• [How to complete this task] Every line of the data below is to be retyped exactly.

** Opening Data under study block **

TBPL1 (TATA-box binding protein like 1)
Homo sapiens, ChEA3 tissue library, cervix

Content: genes co-expressed with the factor in samples of this tissue

Co-expressed genes (300):
ZNF697, RBM43, MIX23, SHISA2, DPF3, CCNC, ME2, LIN52, LDAF1, CASP6, KLHDC1, SLC36A3, PLAG1, USP27X, MEMO1, BCL10, SH3GL3, NEUROD1, LRAT, ZNF570, ZNF280B, ERAP2, NDUFB5, SAMD15, PPP3CA,
FAM171B, DAPL1, CDH4, KBTBD7, PIGX, RAB12, ADTRP, RND1, RAB3B, BAG4, GSKIP, TXNL1, RP4-569D19.5, NOVA1, HMGB3P24, RNF122, ZSCAN4, SLC35G5, FKBP9P1, MED15P9, TLK1, ANKS4B, GPM6B, GRIA4, CEBPZOS,
ADRB1, ZNF385D, KLHL34, NOVA2, PCDHGB6, FBXL17, RP11-266L9.1, BTBD7P1, RP11-717K11.2, SLC26A4, SPATA4, FAM124A, TRDMT1, NIFKP4, RBBP5, ZNF836, RP5-928E24.4, OR8B7P, GDF5, SIX3, CBX3P9, BCLAF1P2, PPIL6, RP11-350G24.2, KRT18P36,
CNKSR2, GAPDHP68, RP11-788M5.3, SHANK1, OR2A2, ATP5MC2P4, CT45A8, HABP2, DNAJB5P1, HTATSF1P1, IRX2, HMGN1P16, CT45A9, RPS3AP46, MYADML, RP11-638L3.4, RNF5P1, ENPP1, NMD3, ZNF688, ZNF683, RP1-203P18.1, KCNT1, NUDT4B, NUDT4P2,
ASPRV1, SHOX, TPI1P1, DOK2, RPL7AP66, SPMIP5, FOXJ1, NKX3-1, PAX5, GNRHR2P1, RPS2P45, CD3G, ELAVL3, DAW1, NTNG2, CELF4, BROX, KCNMB4, MIR9-1HG, AC083899.1, LRRC4C, SLC25A48, RP11-154D6.2, RPSAP6, RP11-475E11.9,
RP11-1021N1.1, MYO3B, ADAM5, DPP6, TRIM67, ASGR1, USF1, MIGA1, AC091493.1, PDILT, HEPACAM, UNGP1, GLDN, ZNF792, AC008686.1, RIMKLBP1, GPR35, RPL22P11, IPO8P1, RP11-820K3.2, F8A2, GCM1, TRMT5, LLNLF-187D8.1, CTD-2062F14.2,
DOK7, LANCL3, MTX1LP, AC013470.6, WBP2NL, CELF5, SERAC1, AICDA, BPNT1, DCLRE1C, CACNA1E, PAK5, MPZL3, OSTM1, C9orf78, ATP8A2, NOX4, CPEB1, ABC13-48559800H2.1, ZNF285, OPRK1, CT55, RP11-349N19.2, CRPPA, PPIAL4G,
ZNF66, KLK7, MARVELD2, KB-1980E6.2, CDKL1, RP11-313J2.1, FYTTD1, AC005086.2, MS4A10, GNPTAB, DAAM1, RP11-451G4.2, LMO3, KLHL30, RAB2B, UBTFL11, SYCE1L, LRRC27, GPLD1, HMGN1P14, HSD17B7P2, RND2, TAF13, RP11-29H23.5, PSG2,
ZNF333, ELOVL6, RP11-288C17.1, TBR1, PPID, MARVELD3, FAM234B, FGF8, FAM76A, STAG2, ITPRIPL1, SRGAP2B, CABYR, RHD, GLRA1, ZNF775, RP11-325O24.5, POU2F3, AC074141.3, HNF1B, U2AF1L4, RP11-354K4.1, PCDHGA10, TSPOAP1, RABL3,
RSRC1, ARHGAP44, SYT14, PCDH9, RAB33B, KLK2, HS3ST3B1, SUMO4, AFMID, LRRFIP1P1, GPR83, PMF1-BGLAP, EMCN, ZNF286B, TRPM8, LYPD4, AC004386.4, IL1RAPL1, ABC7-42418200C9.1, ZSWIM1, RPSAP48, TOX4, CH507-9B2.1, ITGAD, ICA1L,
AC002310.17, CCL26, GSG1L, IFT56, GNG3, ADAMTS18, CDH7, GGPS1, ZNF615, RP11-483G21.3, FIS1, AMER3, LRRC37A, LRRC19, SLC15A1, TEDDM1, SPACA7, FAM110D, AP005901.1, MS4A4E, CACNA1D, GSDMA, CCNDBP1, ZC2HC1C, ANKRD13D,
EMX2, DNAH2, ZNF483, IFT81, RP5-994D16.11, CDC42SE1, FGD5P1, NTNG1, C1orf174, PPARA, ZCCHC4, ZNF284, QDPR, ICAM2, ENOX2, APOBEC3C, PTGIR, RP11-362F19.2, SLC60A2P1, PDE11A, CTD-2521M24.13, THAP5, LPAR3, NPAS3, RIPPLY3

** Closing Data under study block **

• [Task output]
TBPL1 (TATA-box binding protein like 1)
Homo sapiens, ChEA3 tissue library, cervix

Content: genes co-expressed with the factor in samples of this tissue

Co-expressed genes (300):
ZNF697, RBM43, MIX23, SHISA2, DPF3, CCNC, ME2, LIN52, LDAF1, CASP6, KLHDC1, SLC36A3, PLAG1, USP27X, MEMO1, BCL10, SH3GL3, NEUROD1, LRAT, ZNF570, ZNF280B, ERAP2, NDUFB5, SAMD15, PPP3CA,
FAM171B, DAPL1, CDH4, KBTBD7, PIGX, RAB12, ADTRP, RND1, RAB3B, BAG4, GSKIP, TXNL1, RP4-569D19.5, NOVA1, HMGB3P24, RNF122, ZSCAN4, SLC35G5, FKBP9P1, MED15P9, TLK1, ANKS4B, GPM6B, GRIA4, CEBPZOS,
ADRB1, ZNF385D, KLHL34, NOVA2, PCDHGB6, FBXL17, RP11-266L9.1, BTBD7P1, RP11-717K11.2, SLC26A4, SPATA4, FAM124A, TRDMT1, NIFKP4, RBBP5, ZNF836, RP5-928E24.4, OR8B7P, GDF5, SIX3, CBX3P9, BCLAF1P2, PPIL6, RP11-350G24.2, KRT18P36,
CNKSR2, GAPDHP68, RP11-788M5.3, SHANK1, OR2A2, ATP5MC2P4, CT45A8, HABP2, DNAJB5P1, HTATSF1P1, IRX2, HMGN1P16, CT45A9, RPS3AP46, MYADML, RP11-638L3.4, RNF5P1, ENPP1, NMD3, ZNF688, ZNF683, RP1-203P18.1, KCNT1, NUDT4B, NUDT4P2,
ASPRV1, SHOX, TPI1P1, DOK2, RPL7AP66, SPMIP5, FOXJ1, NKX3-1, PAX5, GNRHR2P1, RPS2P45, CD3G, ELAVL3, DAW1, NTNG2, CELF4, BROX, KCNMB4, MIR9-1HG, AC083899.1, LRRC4C, SLC25A48, RP11-154D6.2, RPSAP6, RP11-475E11.9,
RP11-1021N1.1, MYO3B, ADAM5, DPP6, TRIM67, ASGR1, USF1, MIGA1, AC091493.1, PDILT, HEPACAM, UNGP1, GLDN, ZNF792, AC008686.1, RIMKLBP1, GPR35, RPL22P11, IPO8P1, RP11-820K3.2, F8A2, GCM1, TRMT5, LLNLF-187D8.1, CTD-2062F14.2,
DOK7, LANCL3, MTX1LP, AC013470.6, WBP2NL, CELF5, SERAC1, AICDA, BPNT1, DCLRE1C, CACNA1E, PAK5, MPZL3, OSTM1, C9orf78, ATP8A2, NOX4, CPEB1, ABC13-48559800H2.1, ZNF285, OPRK1, CT55, RP11-349N19.2, CRPPA, PPIAL4G,
ZNF66, KLK7, MARVELD2, KB-1980E6.2, CDKL1, RP11-313J2.1, FYTTD1, AC005086.2, MS4A10, GNPTAB, DAAM1, RP11-451G4.2, LMO3, KLHL30, RAB2B, UBTFL11, SYCE1L, LRRC27, GPLD1, HMGN1P14, HSD17B7P2, RND2, TAF13, RP11-29H23.5, PSG2,
ZNF333, ELOVL6, RP11-288C17.1, TBR1, PPID, MARVELD3, FAM234B, FGF8, FAM76A, STAG2, ITPRIPL1, SRGAP2B, CABYR, RHD, GLRA1, ZNF775, RP11-325O24.5, POU2F3, AC074141.3, HNF1B, U2AF1L4, RP11-354K4.1, PCDHGA10, TSPOAP1, RABL3,
RSRC1, ARHGAP44, SYT14, PCDH9, RAB33B, KLK2, HS3ST3B1, SUMO4, AFMID, LRRFIP1P1, GPR83, PMF1-BGLAP, EMCN, ZNF286B, TRPM8, LYPD4, AC004386.4, IL1RAPL1, ABC7-42418200C9.1, ZSWIM1, RPSAP48, TOX4, CH507-9B2.1, ITGAD, ICA1L,
AC002310.17, CCL26, GSG1L, IFT56, GNG3, ADAMTS18, CDH7, GGPS1, ZNF615, RP11-483G21.3, FIS1, AMER3, LRRC37A, LRRC19, SLC15A1, TEDDM1, SPACA7, FAM110D, AP005901.1, MS4A4E, CACNA1D, GSDMA, CCNDBP1, ZC2HC1C, ANKRD13D,
EMX2, DNAH2, ZNF483, IFT81, RP5-994D16.11, CDC42SE1, FGD5P1, NTNG1, C1orf174, PPARA, ZCCHC4, ZNF284, QDPR, ICAM2, ENOX2, APOBEC3C, PTGIR, RP11-362F19.2, SLC60A2P1, PDE11A, CTD-2521M24.13, THAP5, LPAR3, NPAS3, RIPPLY3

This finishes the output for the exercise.